Bolivian President Evo Morales (C) with the President of Repsol (R), on May 1, 2015. AIZAR RALDES NUNEZ/AFP/Getty Images
Spanish oil and gas company Repsol posted its first-quarter results on Thursday, showing a 5.7% decline in profit from a year ago. Like other big energy firms, it has been hit hard by lower oil prices and high drilling costs, which were only slightly offset by increased income from its refineries. Repsol’s oil pumping and drilling division reported a €190 million ($214 million) loss for the quarter, compared with a €255 million profit a year earlier.
Still, its oil and gas output was up 3.7% on the year, to 354,600 barrels of oil equivalent (BOE), although that was a fall from the previous quarter. Civil unrest and attacks on oil fields in Libya led to shutdowns there in recent months, offsetting its production growth in Brazil, Bolivia, and Peru, according to the Wall Street Journal.
Though, Bolivia is a notable bright spot for Repsol. On May 1, Bolivian President Evo Morales announced that Repsol had discovered a new deposit of natural gas in the country. The new well, named Margarita 7, is predicted to produce 3 million cubic meters of natural gas per day, raising the company’s daily total to 18 million million cubic meters.
Repsol’s reserves and production are doing better than expected in Bolivia, as the company has already met its January 2016 output goals for the country. The company has mining rights to 26 blocks in Bolivia, four of which are exploratory licenses and 22 of which are under development. Its total net production in 2014 was 14.6 million BOE, mainly from the Margarita block, where the new discovery is. The Margarita field is one of four natural gas mega-deposits in Bolivia and contains a third of the country’s total reserves.
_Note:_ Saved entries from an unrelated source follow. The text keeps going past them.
iSG_2 (TrinhLab/ctherm-gem): Thiamine metabolism
Organism: an organism or community that the file does not name
3 reactions and 2 genes.
The model file names no subsystems; reactions are grouped by the subsystem or pathway that their identifiers have in BiGG, VMH, KEGG or MetaCyc.

1. rxn07293 (R07461)
   Adenylyl-[sulfur-carrier protein] + [Enzyme]-S-sulfanylcysteine <=> Thiocarboxy-[sulfur-carrier protein]  (cytosol)
   Genes: CLO1313_RS05840

2. Thiamine diphosphokinase (TMDPK), EC 2.7.6.2
   ATP + Thiamin => AMP + H+ + Thiamine diphosphate  (cytosol)
   Genes: CLO1313_RS08385

3. Thiamine diphosphate kinase (TMDPPK), EC 2.7.4.15, 2.7.6.2
   ATP + Thiamine diphosphate => ADP + Thiamin triphosphate  (cytosol)
   Genes: CLO1313_RS08385
## 3-Hydroxypropionate bi-cycle (module M00376, partly present)
1) Acetyl-CoA <=> Malonyl-CoA. ATP + Acetyl-CoA + HCO3- <=> ADP + Orthophosphate + Malonyl-CoA (R00742, EC 6.4.1.2). Catalysed by acetyl-CoA carboxylase, biotin carboxylase subunit: Hden_0837; acetyl-CoA carboxylase carboxyl transferase subunit alpha: Hden_3176; acetyl-CoA carboxylase carboxyl transferase subunit beta: Hden_2317; acetyl-CoA carboxylase biotin carboxyl carrier protein: Hden_0838.
2) Malonyl-CoA <=> 3-Oxopropanoate. Reaction R00740. No gene of this genome is placed on this step.
3) 3-Oxopropanoate <=> 3-Hydroxypropanoate. Reaction R09289. No gene of this genome is placed on this step.
4) 3-Hydroxypropanoate <=> 3-Hydroxypropionyl-CoA. Reaction R09286. No gene of this genome is placed on this step.
5) 3-Hydroxypropionyl-CoA <=> Propenoyl-CoA. 3-Hydroxypropionyl-CoA <=> Propenoyl-CoA + H2O (R03045, EC 4.2.1.17). Catalysed by 3-hydroxyacyl-CoA dehydrogenase / enoyl-CoA hydratase / 3-hydroxybutyryl-CoA epimerase: Hden_1403.
6) Propenoyl-CoA <=> Propanoyl-CoA. Reaction R00919. No gene of this genome is placed on this step.
7) Propanoyl-CoA <=> (S)-Methylmalonyl-CoA. Reaction R01859 (Hden_2237, Hden_1501), as in step 12 of module M00373.
8) (S)-Methylmalonyl-CoA <=> (R)-Methylmalonyl-CoA. Reaction R02765 (Hden_1926), as in step 13 of module M00373.
9) (R)-Methylmalonyl-CoA <=> Succinyl-CoA. Reaction R00833 (Hden_2554, Hden_2560), as in step 14 of module M00373.
10) Succinyl-CoA <=> Succinate. Reaction R00406. No gene of this genome is placed on this step.
11) Succinate <=> Fumarate. Quinone + Succinate <=> Hydroquinone + Fumarate (R02164, EC 1.3.5.1). Catalysed by succinate dehydrogenase flavoprotein subunit: Hden_3238; succinate dehydrogenase iron-sulfur subunit: Hden_3236; succinate dehydrogenase cytochrome b subunit: Hden_3240; succinate dehydrogenase membrane anchor subunit: Hden_3239.
12) Fumarate <=> (S)-Malate. (S)-Malate <=> Fumarate + H2O (R01082, EC 4.2.1.2). Catalysed by fumarate hydratase, class II: Hden_0262.
13) (S)-Malate <=> L-Malyl-CoA. Reaction R00406. No gene of this genome is placed on this step.
14) L-Malyl-CoA <=> Acetyl-CoA + Glyoxylate. Reaction R00473 (Hden_1659, Hden_3153), as in step 10 of module M00373.
15) From the product of step 6: Propanoyl-CoA <=> L-erythro-3-Methylmalyl-CoA. Reaction R00934 (Hden_1659, Hden_3153), as in step 9 of module M00373.
16) L-erythro-3-Methylmalyl-CoA <=> 2-Methylfumaryl-CoA. Reaction R05076 (Hden_3241), as in step 8 of module M00373.
17) 2-Methylfumaryl-CoA <=> 3-Methylfumaryl-CoA. Reaction R09283. No gene of this genome is placed on this step.
18) 3-Methylfumaryl-CoA <=> (3S)-Citramalyl-CoA. Reaction R09282. No gene of this genome is placed on this step.
19) (3S)-Citramalyl-CoA <=> Acetyl-CoA + Pyruvate (R00237, EC 4.1.3.25). Catalysed by malyl-CoA/(S)-citramalyl-CoA lyase: Hden_1659, Hden_3153.

## Formaldehyde assimilation, serine pathway (module M00346, partly present)
1) Glycine <=> L-Serine. 5,10-Methylenetetrahydrofolate + Glycine + H2O <=> Tetrahydrofolate + L-Serine (R00945, EC 2.1.2.1). Catalysed by glycine hydroxymethyltransferase: Hden_0960.
2) L-Serine <=> Hydroxypyruvate. L-Serine + Glyoxylate <=> Hydroxypyruvate + Glycine (R00588, EC 2.6.1.45). Catalysed by alanine-glyoxylate transaminase / serine-glyoxylate transaminase / serine-pyruvate transaminase: Hden_0290, Hden_3154.
3) Hydroxypyruvate <=> D-Glycerate. D-Glycerate + NAD+ <=> Hydroxypyruvate + NADH + H+ (R01388, EC 1.1.1.26). Catalysed by glyoxylate reductase: Hden_3510.
4) D-Glycerate <=> 2-Phospho-D-glycerate. D-Glycerate + ATP <=> 2-Phospho-D-glycerate + ADP (R08572, EC 2.7.1.165). Catalysed by glycerate 2-kinase: Hden_2642.
5) 2-Phospho-D-glycerate <=> Phosphoenolpyruvate. 2-Phospho-D-glycerate <=> Phosphoenolpyruvate + H2O (R00658, EC 4.2.1.11). Catalysed by enolase 1/2/3: Hden_1768.
6) Phosphoenolpyruvate <=> Oxaloacetate. Reaction R00345 (Hden_3150), as in step 1 of module M00168.
7) Oxaloacetate <=> (S)-Malate. Reaction R00342 (Hden_3231), as in step 2 of module M00168.
8) (S)-Malate <=> L-Malyl-CoA. ATP + (S)-Malate + CoA <=> ADP + Orthophosphate + L-Malyl-CoA (R01256, EC 6.2.1.9). Catalysed by malate-CoA ligase subunit alpha: Hden_3151; malate-CoA ligase subunit beta: Hden_3152.
9) L-Malyl-CoA <=> Glyoxylate. Reaction R00473 (Hden_1659, Hden_3153), as in step 10 of module M00373.
10) Glyoxylate <=> Glycine. Reaction R00588 (Hden_0290, Hden_3154), as in step 2 of module M00346.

With such promise, Margarita is one of Repsol’s ten upstream growth projects detailed in the company’s 2012-2016 Strategic Plan. Repsol invested $100 million in Margarita 7, part of its larger plan starting in 2010 to invest an eventual total of $1.2 billion in the entire gas basin. It is in phase II, and so far the results have been very encouraging. On February 25, the company announced its Margarita 8 well (costing $101 million) contains 300 billion cubic feet of gas (almost 8.5 billion cubic meters) in reserves, and will produce 2 million cubic meters per day. Investment in phase III of the Margarita project is expected to reach $293 million by 2018.
Bolivia nationalized its gas sector in 2006, but the state gas company YPFB conducts much of its operations by contracting private firms like Repsol. Overall Bolivia has been much more receptive to Repsol than Argentina was.The company’s formerly close relationship with the Argentine government deteriorated in a dispute over price-caps and investment levels, culminating in Argentina expropriating Repsol’s majority share of the oil company YPF in 2012. Repsol later received $5 billion in compensation, but definitively ended all of its operations in Argentina and does not intend to return.
Morales supports Repsol’s efforts to expand gas production, because he needs to ensure Bolivia’s gas exports to neighboring Argentina and Brazil, which generate the largest amount of foreign revenue for the country. For the most part the interests of Repsol and Bolivia coincide, but not always. Morales revealed that the government obliged Repsol to drill much further than the company preferred in the Margarita 8 well—instead of pulling out unsuccessfully at 2,000 meters, it had to continue to 5,000 meters, where it did indeed find a new gas deposit. Problems between these two partners might arise if Bolivia makes such maneuvers a habit.